Das Thema flammt gerade wieder auf, auch in akademischen Kreisen. Ja, es ist Zeit, dass wir über Rollenverständnisse und Körperverhältnisse sprechen. Aber es geht nicht nur um Männer und Frauen. Was soll der Geiz? Wir haben auch Corinna Korth vom Institut für Hybridforschung eingeladen, die über Mensch-Tier-Verhältnisse forscht. Das ist genauso wichtig wie das Verhältnis zwischen Mann und Frau. Man muss noch viel radikaler sein, noch einen Schritt weiter denken, andere Aspekte miteinbeziehen. Es geht auch um die Arbeitsverhältnisse. Wir wollten einen Brückenschlag wagen: Was hat denn Arbeit mit Geschlechtern zu tun? Ursprünglich wollten wir das Projekt ganz transparent machen, im Sinn einer militanten Selbstuntersuchung: Wie viel Geld wir für das Projekt bekommen, wie wir arbeiten etc.

Auf wen beziehen Sie sich, wer hat Sie inspiriert?
Da fällt mir Laurie Penny ein mit ihrem „Riot, don’t diet!“: Würden wir Frauen eines Tages aufstehen und zufrieden sein mit uns, uns wohl und stark fühlen, dann würde die Weltwirtschaft sofort zusammenbrechen.

Weil mit dem weiblichen Körper so viel Geld gemacht wird?
Ja. Penny gibt mir so viel Energie. Das ist keine trockene Theorie, das kann ich mir vorstellen, das kann ich leben, ich weiß, wie sie es meint.

Der weibliche Körper spielt eine wichtige Rolle in der Performance. Plädieren Sie dafür, dass Frauen ihren Körper als Waffe einsetzen?
Ja, sicher. Waffen strecken, Brüste recken. Kampftittenmäßig. Cicciolina (Anna Ilona Staller, ungarisch-italienische Pornodarstellerin, Sängerin und Politikerin, Anm.) hat inspirierende Dinge getan. Sie bot Saddam Hussein an, mit ihm zu schlafen, wenn er aufhört, Kriege zu führen. Titten waren schon immer politisch, das ist heute auch noch so. Warum sollten wir das Rad neu erfinden? Ich weiß auch nicht, was der neue Feminismus ist. Aber es ist sicher mehr, als Männer, Frauen und die Genderdiskussion.
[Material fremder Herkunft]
- ATP [cytoplasm] + Coenzyme A [cytoplasm] + H+ [extracellular] + Octadecanoate (n-C18:0) [extracellular] → AMP [cytoplasm] + H+ [cytoplasm] + Diphosphate [cytoplasm] + Stearoyl-CoA (n-C18:0CoA) [cytoplasm]. Fatty-acid-CoA ligase (octadecanoate transport via vectoral Co-A coupling), no gene assigned.
- ATP [cytoplasm] + Coenzyme A [cytoplasm] + H+ [extracellular] + Tetradecanoate (n-C14:0) [extracellular] → AMP [cytoplasm] + H+ [cytoplasm] + Diphosphate [cytoplasm] + Tetradecanoyl-CoA (n-C14:0CoA) [cytoplasm]. Fatty-acid-CoA ligase (tetradecanoate transport via vectoral Co-A coupling), no gene assigned.
- ATP [cytoplasm] + Coenzyme A [cytoplasm] + H+ [extracellular] + Tetradecenoate (n-C14:1) [extracellular] → AMP [cytoplasm] + H+ [cytoplasm] + Diphosphate [cytoplasm] + Tetradecenoyl-CoA (n-C14:1CoA) [cytoplasm]. Fatty-acid-CoA ligase (tetradecenoate transport via vectoral Co-A coupling), no gene assigned.
- ATP [cytoplasm] + Coenzyme A [cytoplasm] + H+ [extracellular] + Hexadecanoate (n-C16:0) [extracellular] → AMP [cytoplasm] + H+ [cytoplasm] + Palmitoyl-CoA (n-C16:0CoA) [cytoplasm] + Diphosphate [cytoplasm]. Fatty-acid-CoA ligase (hexadecanoate transport via vectoral Co-A coupling), no gene assigned.
- ATP [cytoplasm] + Coenzyme A [cytoplasm] + H+ [extracellular] + Octadecenoate (n-C18:1) [extracellular] → AMP [cytoplasm] + H+ [cytoplasm] + Octadecenoyl-CoA (n-C18:1CoA) [cytoplasm] + Diphosphate [cytoplasm]. Fatty-acid-CoA ligase (octadecenoate transport via vectoral Co-A coupling), no gene assigned.
- ATP [cytoplasm] + Coenzyme A [cytoplasm] + H+ [extracellular] + Hexanoate (n-C6:0) [extracellular] → AMP [cytoplasm] + H+ [cytoplasm] + Hexanoyl-CoA (n-C6:0CoA) [cytoplasm] + Diphosphate [cytoplasm]. Fatty-acid-CoA ligase (hexanoate transport via vectoral Co-A coupling), no gene assigned.
- ATP [cytoplasm] + Coenzyme A [cytoplasm] + Dodecanoate (n-C12:0) [extracellular] + H+ [extracellular] → AMP [cytoplasm] + Dodecanoyl-CoA (n-C12:0CoA) [cytoplasm] + H+ [cytoplasm] + Diphosphate [cytoplasm]. Fatty-acid-CoA ligase (dodecanoate transport via vectoral Co-A coupling), no gene assigned.
- ATP [cytoplasm] + Coenzyme A [cytoplasm] + H+ [extracellular] + Octanoate (n-C8:0) [extracellular] → AMP [cytoplasm] + H+ [cytoplasm] + Octanoyl-CoA (n-C8:0CoA) [cytoplasm] + Diphosphate [cytoplasm]. Fatty-acid-CoA ligase (octanoate transport via vectoral Co-A coupling), no gene assigned.

Subsystem: Cell Envelope Biosynthesis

Was sollen die Zuseher denn aus dem Stück mitnehmen, wie soll sich ihre Haltung ändern?
Das ist eine wichtige Frage. Es geht um Empowerment. Nach der Performance waren die Leute energetisiert, sie haben teilweise mitgemacht, waren übermütig. Man spürte ihre Lust an einer Umgebung, die viel zulässt, in der Reibung möglich ist.

Was kann man am 5. Mai erwarten?
Die Performance im WUK war erst der Anfang. In Krems soll es dann mehr Theoretisches geben, die Menschen sollen auch mehr mitmachen. Für danach haben wir Anfragen aus dem Ausland, die wir wahrnehmen werden. Wir haben so viel in das Projekt hineingesteckt, ich glaube, das wird uns noch länger begleiten. Wie ein Haustier, das man sich angelacht hat.

Nachdem Ihnen das Land Niederösterreich den Performance-Preis verlieh, bezeichnete ein Vertreter der FPÖ Sie als „durchgeknallte Anarcho-Aktivisten“. Ist das ein Kompliment?
Ja, sicher. Wenn Leute aus diesen Reihen so reagieren, dann weiß man, dass man alles richtig gemacht hat.

Maskiert

Johannes Maile und Djana Covic im Wiener WUK, wo sie ihre Performance Ende April das erste Mal aufführten.